How did Balko respond? By now you should be able to guess. I’ll discuss the two material errors Balko made here (using the terms “drug overdose” and “heart attack”) one at a time. I’ll start with the latter error of Balko’s, because Balko’s reaction there is the more amusing of the two—as Balko engaged in a wild spate of stealth editing to cover up his mistake.

Balko’s Error in Claiming Coleman Said George Floyd Died of a “Heart Attack”

As with Part 1, we have to revert to the original version of Balko’s Part 2, available via the Wayback Machine. In it, he says:

Hughes argues that there is ample evidence suggesting Floyd died of either a drug overdose or heart attack. This, too, is based on a misunderstanding of opioid addiction and overdose.

As we saw above, Coleman pointed out that the words “heart attack” “appear nowhere in my piece, with good reason.” He notes that the term “cardiopulmonary arrest” is the terminology that appeared in the autopsy report and in his piece. I think it’s worth noting that Coleman is correct when he says that he did not use the term “heart attack”:

Mr. Radley “I always correct myself” Balko responded by calling Coleman’s request for a correction a “misleading deflection” and a “nitpicking semantic gripe”:

You’re welcome to read Coleman’s tweet again and arrive at your own judgment about how “indignant” Coleman’s request for a correction was. (Hint: Balko always thinks every request for a correction of one of his errors is "indignant” or otherwise rude and impertinent, while his responses are always so proper!)

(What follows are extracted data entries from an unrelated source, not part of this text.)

# Phenylalanine, tyrosine and tryptophan biosynthesis - Rhodococcus sp. DMU1
KEGG pathway rhdm00400
Organism: Rhodococcus sp. DMU1 (Prokaryotes > Bacteria > Actinomycetota > Rhodococcus)
Only part of this genome's gene assignments is listed here.
Class: Metabolism > Amino acid metabolism

Reactions:
3-Dehydroquinate <=> 3-Dehydroshikimate. 3-Dehydroquinate <=> 3-Dehydroshikimate + H2O (R03084, EC 4.2.1.10). Catalysed by 3-dehydroquinate dehydratase II: aroQ (HFP48_25890).
Shikimate 3-phosphate <=> 5-O-(1-Carboxyvinyl)-3-phosphoshikimate. Phosphoenolpyruvate + Shikimate 3-phosphate <=> Orthophosphate + 5-O-(1-Carboxyvinyl)-3-phosphoshikimate (R03460, EC 2.5.1.19). Catalysed by 3-phosphoshikimate 1-carboxyvinyltransferase: aroA (HFP48_17645).
5-O-(1-Carboxyvinyl)-3-phosphoshikimate => Chorismate. 5-O-(1-Carboxyvinyl)-3-phosphoshikimate <=> Chorismate + Orthophosphate (R01714, EC 4.2.3.5). Catalysed by chorismate synthase: aroC (HFP48_13445).
Prephenate => Phenylpyruvate. Prephenate <=> Phenylpyruvate + H2O + CO2 (R01373, EC 4.2.1.51). Catalysed by prephenate dehydratase: pheA (HFP48_01015).
L-Arogenate => L-Phenylalanine. L-Arogenate <=> L-Phenylalanine + H2O + CO2 (R00691, EC 4.2.1.51). Catalysed by prephenate dehydratase: pheA.

Modules complete in this genome:
Shikimate pathway, phosphoenolpyruvate + erythrose-4P => chorismate (M00022)
Ubiquinone and other terpenoid-quinone biosynthesis in [Firmicutes] bacterium CAG:536 (metagenomic species pangenome msp_0938)
Subsystem of Gut microbiome atlas model msp_0938, a genome-scale metabolic model of [Firmicutes] bacterium CAG:536 (metagenomic species pangenome msp_0938). It holds 8 reactions.
The model file names no subsystems; reactions are grouped by the subsystem or pathway that their identifiers have in BiGG, VMH, KEGG or MetaCyc.

- 2-Oxoglutarate + L-Tyrosine <=> L-Glutamate + p-hydroxyphenylpyruvate in the cytosol. L-Tyrosine:2-oxoglutarate aminotransferase (EC 2.6.1.1, 2.6.1.1, 2.6.1.9, 2.6.1.5, 2.6.1.57, 2.6.1.9), no gene assigned.
- S-Adenosyl-L-methionine + 2-Octaprenyl-6-methoxy-1,4-benzoquinone => S-Adenosyl-homocysteine + H+ + 2-Octaprenyl-3-methyl-6-methoxy-1,4-benzoquinone in the cytosol. rxn03397 (EC 2.1.1.-), no gene assigned.
- 4-Hydroxybenzoate + Farnesylfarnesylgeraniol => PPi + 3-Octaprenyl-4-hydroxybenzoate in the cytosol. Hydroxybenzoate octaprenyltransferase (EC 2.5.1.-), no gene assigned.
- S-Adenosyl-L-methionine + Demethylphylloquinone => S-Adenosyl-homocysteine + H+ + Vitamin K1 in the cytosol. rxn04674 (EC 2.1.1.-), no gene assigned.
- S-Adenosyl-L-methionine + gamma-Tocopherol => S-Adenosyl-homocysteine + H+ + Vitamin E in the cytosol. S-adenosyl-L-methionine:gamma-tocopherol 5-O-methyltransferase (EC 2.1.1.95), no gene assigned.
- S-Adenosyl-L-methionine + H+ + 2dmmq7 => S-Adenosyl-homocysteine + mql7 in the cytosol. s-adenosylmethione:2-demethylmenaquinol methyltransferase (EC 2.1.1.-), no gene assigned.
- S-Adenosyl-L-methionine + delta-Tocopherol => S-Adenosyl-homocysteine + H+ + beta-Tocopherol in the cytosol. rxn07335 (EC 2.1.1.95), no gene assigned.
- 2-Oxoglutarate + H+ + Isochorismate => CO2 + 2-Succinyl-5-enolpyruvyl-6-hydroxy-3-cyclohexene-1-carboxylate in the cytosol. 2-succinyl-5-enolpyruvyl-6-hydroxy-3-cyclohexene-1-carboxylate (EC 2.2.1.9), no gene assigned.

On Twitter, Coleman calmly but firmly pushed back at Balko’s petulant dismissal of this substantive error.

Amen, brother.

Anyway, despite his initial Twitter outburst, Balko ended up agreeing that he needed to issue a correction on this issue. In an interim “update” post between Part 2 and Part 3 of his series, Balko explained that Coleman was right about this:

In a couple of places where I paraphrased Hughes’s argument, I wrote that instead of homicide, Hughes claimed the evidence suggests Floyd died of “a drug overdose or a heart attack.” Hughes objects to the term “heart attack.” He argues that he never used that term.

In his 4:18am email to me, which included a diagram and a link to several medical publications, Hughes wrote:

“[I] spent a considerable amount of time trying to understand the difference between heart attacks, cardiac arrests, and cardiopulmonary arrests prior to writing the piece––precisely so that I would not make a sloppy error like this. To be told now that it doesn’t matter and that it’s just semantics is absurd. Please correct it.”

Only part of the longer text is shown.